Furthermore, measuring peer review report standards by looking only at the text of reports separately from the context could provide a rather narrow view of peer review. For instance, each report is linked to others mutually associated with the same manuscript in that the quality of the process has a complex dimension. In this regard, unfortunately we could control neither for the possible effect of peer review guidelines at the journal level nor for the specific effect of varying peer review models adopted by journals. Although recent research suggests that the peer review model does not dramatically change the way reviewers write their reports (Bravo et al., 2019; Buljan et al., 2020), the fact that journals can vary greatly on the guidelines to their reviewers (Seeber, 2020) could be an interesting subject of investigation. Assessing the effect of these internal policies on the developmental content of reports systematically and comparatively would be indeed a major achievement.

Another point is the role of the context. Peer review is performed in a complex, hyper-competitive and hierarchical academic environment, with great variations in terms of areas of research and institutional contexts where competitive pressures and standards of cooperation greatly differ. In our study, we could not control for these confounding factors, including any author-editor-reviewer competitive/cooperative relationships, which could have important implications on the standards of reports (Bravo et al., 2018; Teplitskiy et al., 2018; Dondio et al., 2019).

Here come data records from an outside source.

Viral protein interaction with cytokine and cytokine receptor - Arvicola amphibius (Eurasian water vole)
KEGG pathway aamp04061
Organism: Arvicola amphibius (Eurasian water vole) (Eukaryotes > Animals > Mammals > Rodents)
Class: Environmental Information Processing > Signaling molecules and interaction

Viruses have evolved diverse mechanisms to evade detection and destruction by the immune system, including copying and repurposing host cytokine and cytokine receptor genes. Viral cytokines and cytokine receptors, together with a group of structurally unique, soluble, cytokine-binding or cytokine receptor-binding proteins, represent the three major molecular strategies for subversion and modulation of the host cytokine networks mainly in large DNA viruses. Viral cytokines and cytokine receptor homologs, including other binding proteins, may activate or inhibit cytokine signaling and possibly affect different aspects of immunity.

[Interactions and regulation (reference wiring, genes placed by orthology)]
Ccl5 group (Ccl5, 119812410 [CCL3], 119812946 [CCL3], 119812982 [CCL3], 119812725 [CCL8], 119811676 [CCL9], 119811675 [CCL6], 119812599 [CCL7]) activates 119810078 [CCR1]/119810084 [CCR1].
Ccl24 group (Ccl5, Ccl24, Ccl26, Ccl28, 119812599 [CCL7], 119811675 [CCL6], 119812598 [CCL11], 119826712 [CCL27]) activates 119809679 [CCR3].
Ccl20 activates Ccr6.
Ccl1 activates Ccr8.
119816212 [CXCL1_2_3]/119816216 [CXCL1_2_3]/119805712 [CXCL5_6] activates 119821970 [CXCR1].
Cxcl12 activates Cxcr4/Ackr3.
Il10 activates the complex of Il10rb + Il10ra.
Tnf activates Tnfrsf1a and Tnfrsf1b.
Lta activates Tnfrsf1a, Ltbr, Tnfrsf1b and Tnfrsf14.
Tnfsf14 activates Ltbr and Tnfrsf14.
Ccl17/Ccl22/Ccl5 activates Ccr4.
Ppbp group (Ppbp, 119816212 [CXCL1_2_3], 119816216 [CXCL1_2_3], 119805712 [CXCL5_6]) activates 119821437 [CXCR2].
Il6 activates Il6r.
119812725 [CCL8] group (119812725 [CCL8], 119811675 [CCL6], 119812599 [CCL7], 119812596 [CCL2], 119812726 [CCL2], 119826712 [CCL27]) activates Ccr2.
Ccl25 activates Ccr9/Ackr4.
Il2 activates the complex of Il2rg + Il2rb + Il2ra and the complex of Il2rg + Il2rb.
Tnfsf10 activates 119799946 [TNFRSF10A_B].
119812410 [CCL3] group (Ccl5, 119812410 [CCL3], 119812946 [CCL3], 119812982 [CCL3], 119812981 [CCL4], 119813081 [CCL4], 119812725 [CCL8]) activates 119809618 [CCR5].
Ccl28/119826712 [CCL27] activates Ccr10.
Cxcl9 group (Cxcl9, Cxcl10, Cxcl11, Cxcl13, 119802456 [PF4]) activates Cxcr3.
Cxcl13 activates Cxcr5.
119828124 [XCL] activates Xcr1.
119810589 [IL18]/119810590 [IL18] activates the complex of Il18rap + Il18r1.
Ccl19/Ccl21 activates Ackr4/Ccr7.
Cx3cl1 activates Cx3cr1.
Il19/Il20/Il24 activates the complex of Il20rb + Il20ra.
Il34 activates Csf1r.
Csf1 activates Csf1r.
Il20/Il24 activates the complex of Il20rb + Il22ra1.

[Genes]
Tnf (119822506): tumor necrosis factor [K03156]
Tnfrsf1a (119808154): tumor necrosis factor receptor superfamily member 1A isoform X1 [K03158]
Ltbr (119807799): tumor necrosis factor receptor superfamily member 3 isoform X1 [K03159]
119821970: C-X-C chemokine receptor type 1 [K04175]
119810078: C-C chemokine receptor type 1 [K04176]
119810084: C-C chemokine receptor type 1 [K04176]
Ccr2 (119809805): C-C chemokine receptor type 2 [K04177]
119809679: C-C chemokine receptor type 3 [K04178]
Ccr4 (119810842): C-C chemokine receptor type 4 [K04179]
119809618: C-C chemokine receptor type 5 [K04180]
Ccr6 (119820251): LOW QUALITY PROTEIN: C-C chemokine receptor type 6 [K04181]
Ccr7 (119812975): C-C chemokine receptor type 7 [K04182]
Ccr8 (119808795): C-C chemokine receptor type 8 [K04183]
Ccr9 (119810787): C-C chemokine receptor type 9 [K04184]
Ccr10 (119811391): C-C chemokine receptor type 10 [K04185]
Ackr4 (119810513): atypical chemokine receptor 4 [K04186]
Cxcr3 (119805089): C-X-C chemokine receptor type 3 [K04188]
Cxcr4 (119827638): C-X-C chemokine receptor type 4 [K04189]
Cxcr5 (119810596): C-X-C chemokine receptor type 5 [K04190]
Cx3cr1 (119810233): CX3C chemokine receptor 1 [K04192]
Xcr1 (119810839): chemokine XC receptor 1 [K04193]
Ackr3 (119821124): atypical chemokine receptor 3 [K04304]
Tnfsf10 (119826387): tumor necrosis factor ligand superfamily member 10 [K04721]
119799946: tumor necrosis factor receptor superfamily member 10A/B [K04722]
119821437: C-X-C chemokine receptor type 2 [K05050]
Il6r (119800734): interleukin-6 receptor subunit alpha isoform X1 [K05055]
Il6st (119808804): interleukin-6 receptor subunit beta isoform X1 [K05060]
Il2ra (119817084): interleukin-2 receptor subunit alpha [K05068]
Il2rb (119823009): interleukin-2 receptor subunit beta [K05069]
Il2rg (119804964): cytokine receptor common subunit gamma [K05070]
Csf1r (119814133): macrophage colony-stimulating factor 1 receptor isoform X1 [K05090; EC 2.7.10.1]
Il10ra (119810678): interleukin-10 receptor subunit alpha isoform X1 [K05134]
Il10rb (119825747): interleukin-10 receptor subunit beta [K05135]
Il20ra (119821607): interleukin-20 receptor subunit alpha [K05136]
Il20rb (119810045): interleukin-20 receptor subunit beta [K05137]
Il22ra1 (119816680): interleukin-22 receptor subunit alpha-1 [K05138]
Tnfrsf1b (119817843): tumor necrosis factor receptor superfamily member 1B [K05141]
Tnfrsf14 (119817816): tumor necrosis factor receptor superfamily member 14 isoform X1 [K05152]
Il18r1 (119823099): interleukin-18 receptor 1 [K05173]
Il18rap (119823270): interleukin 18 receptor accessory protein [K05174]
Il6 (119808459): interleukin-6 [K05405]
119802456: platelet factor 4 [K05407]
119812410: C-C motif chemokine 3 [K05408]
119812946: C-C motif chemokine 3 [K05408]
119812982: C-C motif chemokine 3 [K05408]
Cxcl9 (119817000): C-X-C motif chemokine 9 [K05416]
Il2 (119825919): interleukin-2 [K05429]
Il10 (119827837): interleukin-10 [K05443]
Il19 (119827008): interleukin-19 [K05444]
Csf1 (119801389): macrophage colony-stimulating factor 1 isoform X1 [K05453]
Lta (119822513): lymphotoxin-alpha [K05468]
Tnfsf14 (119801760): tumor necrosis factor ligand superfamily member 14 [K05477]
119810589: interleukin 18 [K05482]
119810590: interleukin 18 [K05482]
119816212: C-X-C motif chemokine 1/2/3 [K05505]
119816216: C-X-C motif chemokine 1/2/3 [K05505]
119805712: C-X-C motif chemokine 5/6 [K05506]
119828124: C motif chemokine [K05507]
Cx3cl1 (119801983): fractalkine [K05508]
119812599: C-C motif chemokine 7 [K05509]
119811675: C-C motif chemokine 6 [K05510]
Ccl19 (119826769): C-C motif chemokine 19 [K05512]
Ccl28 (119809972): C-C motif chemokine 28 [K05513]
Ccl1 (119811440): C-C motif chemokine 1 [K05514]
Ppbp (119802114): platelet basic protein [K10029]
Cxcl12 (119806470): stromal cell-derived factor 1 isoform X1 [K10031]
Cxcl13 (119804192): C-X-C motif chemokine 13 [K10032]
Ccl5 (119811677): C-C motif chemokine 5 [K12499]
Cxcl10 (119810520): C-X-C motif chemokine 10 [K12671]
Cxcl11 (119818312): C-X-C motif chemokine 11 [K12672]
119812981: C-C motif chemokine 4 [K12964]
119813081: C-C motif chemokine 4 [K12964]
Ccl25 (119825339): C-C motif chemokine 25 isoform X1 [K13072]
119812596: C-C motif chemokine 2 [K14624]
119812726: C-C motif chemokine 2 [K14624]
Ccl20 (119821522): C-C motif chemokine 20 isoform X1 [K14625]
Ccl21 (119826653): C-C motif chemokine 21 [K16062]
119812725: C-C motif chemokine 8 [K16596]
119812598: C-C motif chemokine 11 [K16597]
119826712: C-C motif chemokine 27 [K16598]
Ccl17 (119802202): C-C motif chemokine 17 [K21083]
Ccl22 (119802346): C-C motif chemokine 22 [K21095]
Ccl26 (119824488): C-C motif chemokine 26 [K21096]
Ccl24 (119825511): C-C motif chemokine 24 [K21097]
Il34 (119802035): interleukin-34 isoform X1 [K22633]
Il20 (119827162): interleukin-20 [K22667]
Il24 (119799564): interleukin-24 [K22668]
119811676: C-C motif chemokine 9 [K22671]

Furthermore, while developmental peer review is deeply rooted in the institutional tradition of social sciences (Lamont, 2009; Merriman, 2020), in other areas of research and for specific type of journals, fast editorial decisions and rapid quality screening of manuscripts could be more relevant, regardless of the impact of exogenous factors such as the COVID pandemic. However, even editorial practices and journal guidelines could influence indirectly the development of manuscripts as authors could adapt their manuscript to potential requests and evaluation standards before submitting them to journals. This implies that drawing a straight line between quality screening and developmental function of peer review can be sometimes difficult. As correctly suggested by Horbach & Halffman (2018), peer review is more than review reports and estimating its dimensions and properties calls for a complex set of factors and processes.

With all these caveats, we believe that concentrating on reports, making dimensions and measurements more transparent, identifying context-specific standards is also instrumental to enhance reviewer training initiatives. Given the higher involvement of non-Western regions and their importance in the changing demography of the scientific community, we must expand the traditional target and audiences of training initiatives, increase their diversity and inclusion, and ensure permanent initiatives rather than on-off programs (Schroter et al., 2004). Specifying the various functions of peer review and the required multi-dimensional competence, and establishing more informative and standardized journal guideline would also help to reduce the mismatch of expectations and practices (Köhler et al., 2020; Seeber, 2020).